Former Illinois Gov. George Ryan’s blanket death sentence commutation comes too close to the 30th anniversary of legalized abortion to pass up making just a few observations.
There’s plenty to say just about that reprieve for 167 killers. Ryan’s 2000 execution moratorium followed exoneration of 13 death row inmates. No one, including Ryan, can point to the actual execution of an actually innocent person. These exonerations meant our criminal justice system, with its layers of due process and appeals, protections and guarantees, worked.
After declaring the moratorium, Ryan promised he would not issue a blanket pardon or a blanket commutation. He would honor the critical element of our criminal justice system, trial by jury, and not simply overturn their decisions in all cases in one fell swoop. Instead, he said he would consider each case individually, on its own merits, to make sure that only the guilty would be executed.
That, after all, is why the Supreme Court first suspended, then authorized, the death penalty in the 1970s. In Gregg v. Georgia, the court wrote in 1976 that “the punishment of death does not invariably violate the Constitution.” The Constitution, in fact, references that punishment no less than four times. Justice Potter Stewart wrote that implementing the death penalty properly requires considering “the specific circumstances of the crime” and “the characteristics of the person who committed the crime.”

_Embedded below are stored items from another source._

superset_d_lactate (Tjmoutinho/Lactobacillus): Reactions with no subsystem
Organism: Lactiplantibacillus plantarum WCFS1
29 reactions and 11 genes.

reaction | equation | compartment | EC | gene rule | PMID
citrate oxaloacetate-lyase (forming acetate from the pro-S carboxymethyl group of citrate) | Citrate <=> Acetate + Oxaloacetate | cytosol | 4.1.3.6 | 220668.9.peg.937 or 220668.9.peg.938 or 220668.9.peg.936 | -
Maltodextrin glucosidase (maltoheptaose) | H2O + Maltoheptaose <=> D-Glucose + Maltohexaose | cytosol | - | 220668.9.peg.142 or 220668.9.peg.156 or 220668.9.peg.159 or 220668.9.peg.3028 | -
Maltodextrin glucosidase (maltopentaose) | H2O + Maltopentaose <=> Maltotetraose + D-Glucose | cytosol | - | 220668.9.peg.142 or 220668.9.peg.156 or 220668.9.peg.159 or 220668.9.peg.3028 | -
Maltodextrin glucosidase (maltohexaose) | H2O + Maltohexaose <=> D-Glucose + Maltopentaose | cytosol | - | 220668.9.peg.142 or 220668.9.peg.156 or 220668.9.peg.159 or 220668.9.peg.3028 | -
Maltodextrin glucosidase (maltotetraose) | H2O + Maltotetraose <=> D-Glucose + Amylotriose | cytosol | - | 220668.9.peg.142 or 220668.9.peg.156 or 220668.9.peg.159 or 220668.9.peg.3028 | -
D-glucose aldose-ketose-isomerase | D-Glucose <=> D-Fructose | cytosol | 5.3.1.5 | 220668.9.peg.2107 | -
ATP:D-fructose 6-phosphotransferase | ATP + D-Fructose <=> D-fructose-6-phosphate + ADP + H+ | cytosol | 2.7.1.1, 2.7.1.4 | 220668.9.peg.152 or 220668.9.peg.3036 | -
D-glucose-6-phosphate aldose-ketose-isomerase | D-glucose-6-phosphate <=> D-fructose-6-phosphate | cytosol | 5.3.1.9 | 220668.9.peg.2107 | -
H+ exchange | H+ (cpd00067_e) <=> H+ (cpd00067_e_boundary) | extracellular | - | place_holder | -
NH3 exchange | NH3 (cpd00013_e) <=> NH3 (cpd00013_e_boundary) | extracellular | - | place_holder | -
Phosphate exchange | Phosphate (cpd00009_e) <=> Phosphate (cpd00009_e_boundary) | extracellular | - | place_holder | -
D-Glucose exchange | D-Glucose (cpd00027_e) <=> D-Glucose (cpd00027_e_boundary) | extracellular | - | place_holder | -
cpd00137_e exchange | Citrate (cpd00137_e) <=> Citrate (cpd00137_e_boundary) | extracellular | - | place_holder | -
alpha-D-glucose-1,6-biphosphate demand | alpha-D-glucose-1,6-biphosphate (cpd00907_c) => alpha-D-glucose-1,6-biphosphate (cpd00907_c_boundary) | cytosol | - | place_holder | -
O2 demand | O2 (cpd00007_c) => O2 (cpd00007_c_boundary) | cytosol | - | place_holder | -
2-Oxo-3-hydroxy-4-phosphobutanoate demand | 2-Oxo-3-hydroxy-4-phosphobutanoate (cpd03606_c) => 2-Oxo-3-hydroxy-4-phosphobutanoate (cpd03606_c_boundary) | cytosol | - | place_holder | -
Carbamoylphosphate demand | Carbamoylphosphate (cpd00146_c) => Carbamoylphosphate (cpd00146_c_boundary) | cytosol | - | place_holder | -
CO2 demand | CO2 (cpd00011_c) => CO2 (cpd00011_c_boundary) | cytosol | - | place_holder | -
Pyridoxal phosphate demand | Pyridoxal phosphate (cpd00016_c) => Pyridoxal phosphate (cpd00016_c_boundary) | cytosol | - | place_holder | -
Nitrite demand | Nitrite (cpd00075_c) => Nitrite (cpd00075_c_boundary) | cytosol | - | place_holder | -
D-Lactate demand | D-Lactate (cpd00221_c) => D-Lactate (cpd00221_c_boundary) | cytosol | - | place_holder | -
Maltoheptaose demand | Maltoheptaose (cpd15494_c) => Maltoheptaose (cpd15494_c_boundary) | cytosol | - | place_holder | -
N2 demand | N2 (cpd00528_c) => N2 (cpd00528_c_boundary) | cytosol | - | place_holder | -
N-(omega)-Hydroxyarginine,NADPH:oxygen oxidoreductase | O2 + NADPH + 2 N-(omega)-Hydroxyarginine <=> 2 NO + 2 Citrulline + NADP + 5 H+ | cytosol | 1.14.13.39 | place_holder | -
Ferrocytochrome-c:oxygen oxidoreductase | O2 + 4 Cytochrome c2+ + 4 H+ <=> 2 H2O + 4 Cytochrome c3+ | cytosol | 1.7.2.1, 1.9.3.1 | place_holder | -
sn-glycerol-3-phosphate:NADP+ 1-oxidoreductase | NADP + Glycerol-3-phosphate <=> Glyceraldehyde3-phosphate + NADPH + H+ | cytosol | 1.1.1.177 | place_holder | -
pyruvate ferredoxin oxidoreductase | Acetyl-CoA + CO2 + H+ + Reducedferredoxin <=> Oxidizedferredoxin + CoA + Pyruvate | cytosol | 1.2.7.1 | place_holder | -
Ferredoxin:NAD oxidoreductase | NAD + Reducedferredoxin + H+ <=> NADH + Oxidizedferredoxin | cytosol | 1.18.1.3 | place_holder | -
sulphite reductase | 3 H2O + H2S + 3 Oxidizedferredoxin <=> Sulfite + 3 Reducedferredoxin + 6 H+ | cytosol | 1.8.7.1 | place_holder | -

Genes: 220668.9.peg.142, 220668.9.peg.156, 220668.9.peg.159, 220668.9.peg.3028, 220668.9.peg.152, 220668.9.peg.3036, 220668.9.peg.937, 220668.9.peg.938, 220668.9.peg.936, 220668.9.peg.2107, place_holder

In other words, the Constitution requires individualized treatment of death penalty cases. Which is why, I think, Ryan promised no blanket commutations. Yet on Jan. 11, he issued a blanket commutation for all inmates on Illinois’ death row. In his speech at Northwestern University’s law school, where he announced this stunning injustice, Ryan repeatedly asked, “Is that fair? Is that right?” In that same speech, Ryan admitted he “misled” the victims’ families by telling them he would not issue a blanket commutation. Well, is that fair?
Ryan violated the very principle of individualized justice at the heart of our criminal justice system. How fair is that? Why should it require an individual trial, before an individual jury, with individualized evidence, to impose the death sentence but simply a blanket, one-size-fits-all stroke of the pen to avoid it? Is that fair?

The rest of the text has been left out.